La nostalgia y la soledad,
elementos inevitables que siempre acompañan al hombre, se engarzan de forma
admirable en el íncipit de la novela: “Muchos años después, frente al pelotón
de fusilamiento, el coronel Aureliano Buendía había de recordar aquella tarde
remota en que su padre lo llevó a conocer el hielo”. La soledad del que va a
morir que se entrega a la nostalgia de sus recuerdos.
Macondo era por aquel entonces,
cuando José Arcadio Buendía llevó a
su hijo a conocer el hielo, una aldea situada en las proximidades del Paraíso,
recién expulsado el hombre y la mujer de su centro. Los fierros mágicos de Melquiades,
un gitano con manos de gorrión alborotaban la aldea despertando el alma de las
cosas. Aunque el que resultó de verdad alborotado fue José Arcadio Buendía.
Probó con el imán y descubrió que no eran los primeros en habitar esa tierra; estudió
el potencial bélico de la lupa, y descubrió la esfericidad terrestre. Para entonces Melquíades era ya un gitano avejentado por tanta enfermedad
viajera. Le regala un laboratorio de alquimia que desprendía un olor del
demonio.
En medio de ese pandemónium alquímico
–cuyo mayor éxito ha sido reducir un puñado de doblones de oro a un “chicharrón
carbonizado”- aparece Úrsula Iguarán
“aquella mujer de nervios inquebrantables, a quien en ningún momento de su vida
se la oyó cantar, parecía estar en todas partes desde el amanecer hasta muy
entrada la noche, siempre perseguida por el suave susurro de sus pollerines de
olán”. Cierren, por favor, la novela durante un rato y continúen después
respirando el tibio olor de albahaca.
La culpa de que José Arcadio
Buendía y Úrsula Iguarán se hubieran casado la tenía el pirata Francis Drake.
El temor a engendrar iguanas, dada la proximidad familiar de los contrayentes,
hizo que Úrsula durmiera protegida por un pantalón de lona de velero hasta
cierta noche en la que Prudencio Aguilar perdió una pelea de gallos. Después
José Arcadio, Úrsula y un puñado de vecinos fundó Macondo para darle al
fantasma de Prudencio un poco de paz.
El soplo de alivio de sus padres
hizo que volara de su cabeza cuadrada cualquier resto de imaginación. José Arcadio Buendía había nacido antes
de llegar a Macondo sin “ningún órgano de animal”. Su hermano, Aureliano, había llorado en el vientre
de su madre y nacido con los ojos abiertos.

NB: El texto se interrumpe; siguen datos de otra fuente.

Cardiolipin Biosynthesis CL(20:5(5Z,8Z,11Z,14Z,17Z)/16:1(9Z)/20:5(5Z,8Z,11Z,14Z,17Z)/20:4(5Z,8Z,11Z,14Z)) (SMP0236707)

Organism: Homo sapiens
Category: Metabolite Pathway / Metabolic

Reactions among these elements
1. Dihydroxyacetone phosphate + NADH => Glycerol 3-phosphate + NAD; catalyst: Glycerol-3-phosphate dehydrogenase [NAD(+)], cytoplasmic (GPD1)
2. Eicosapentaenoyl-CoA + Glycerol 3-phosphate => Coenzyme A + LysoPA(20:5(5Z,8Z,11Z,14Z,17Z)/0:0); catalyst: Glycerol-3-phosphate acyltransferase (GPAM)

Proteins
Glycerol-3-phosphate dehydrogenase [NAD(+)], cytoplasmic (GPD1, P21695); 1-Acyl-sn-glycerol-3-phosphate acyltransferase epsilon (AGPAT5, Q9NUQ2); Phosphatidate cytidylyltransferase 2 (CDS2, O95674); CDP-diacylglycerol--glycerol-3-phosphate 3-phosphatidyltransferase, mitochondrial (PGS1, Q32NB8); Phosphatidylglycerophosphatase and protein-tyrosine phosphatase 1 (PTPMT1, Q8WUK0); Cardiolipin synthase (CRLS1, Q9UJA2); Glycerol-3-phosphate acyltransferase

Genes in the diagram
GPAM

Metabolites
Coenzyme A; Cytidine monophosphate; Cytidine triphosphate; Dihydroxyacetone phosphate; Eicosapentaenoyl-CoA; Glycerol 3-phosphate; Hydrogen Ion; LysoPA(20:5(5Z,8Z,11Z,14Z,17Z)/0:0); NAD; NADH; PA(20:5(5Z,8Z,11Z,14Z,17Z)/16:1(9Z)); Palmitoleyl-CoA; PG(16:0/16:0); Phosphate; Pyrophosphate; Water

Summary
Cardiolipin (CL) is an important component of the inner mitochondrial membrane where it constitutes about 20% of the total lipid composition. It is essential for the optimal function of numerous enzymes that are involved in mitochondrial energy metabolism (Wikipedia). Cardiolipin biosynthesis occurs mainly in the mitochondria, but there also exists an alternative synthesis route for CDP-diacylglycerol that takes place in the endoplasmic reticulum. This second route may supplement this pathway. All membrane-localized enzymes are coloured dark green in the image. First, dihydroxyacetone phosphate (or glycerone phosphate) from glycolysis is used by the cytosolic enzyme glycerol-3-phosphate dehydrogenase [NAD(+)] to synthesize sn-glycerol 3-phosphate. Second, the mitochondrial outer membrane enzyme glycerol-3-phosphate acyltransferase esterifies an acyl-group to the sn-1 position of sn-glycerol 3-phosphate to form 1-acyl-sn-glycerol 3-phosphate (lysophosphatidic acid or LPA). Third, the enzyme 1-acyl-sn-glycerol-3-phosphate acyltransferase converts LPA into phosphatidic acid (PA or 1,2-diacyl-sn-glycerol 3-phosphate) by esterifying an acyl-group to the sn-2 position of the glycerol backbone. PA is then transferred to the inner mitochondrial membrane to continue cardiolipin synthesis. Fourth, magnesium-dependent phosphatidate cytidylyltransferase catalyzes the conversion of PA into CDP-diacylglycerol. Fifth, CDP-diacylglycerol--glycerol-3-phosphate 3-phosphatidyltransferase synthesizes phosphatidylglycerophosphate (PGP). Sixth, phosphatidylglycerophosphatase and protein-tyrosine phosphatase dephosphorylates PGP to form phosphatidylglycerol (PG). Last, cardiolipin synthase catalyzes the synthesis of cardiolipin by transferring a phosphatidyl group from a second CDP-diacylglycerol to PG. It requires a divalent metal cation cofactor.

References
PMID 16678169, PMID 21173190, PMID 22409430, PMID 18238778, PMID 16460752, PMID 24549054, PMID 7772607, PMID 14702039, PMID 17974005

Cuando, un jueves de enero, nació
Amaranta, sus dos hermanos gozaban
ya de los encantos de Pilar Ternera.
Fue aquel año en el que los gitanos volvieron trayendo consigo esteras
voladoras. El anuncio de su futura paternidad devolvió al laboratorio al joven
José Arcadio donde duró el tiempo justo que tardaron en marcharse los gitanos.
Úrsula salió tras su hijo metido a gitano y José Arcadio tuvo que ocuparse de
la niña Amaranta. No regresó sola: había descubierto la salida de la ciénaga.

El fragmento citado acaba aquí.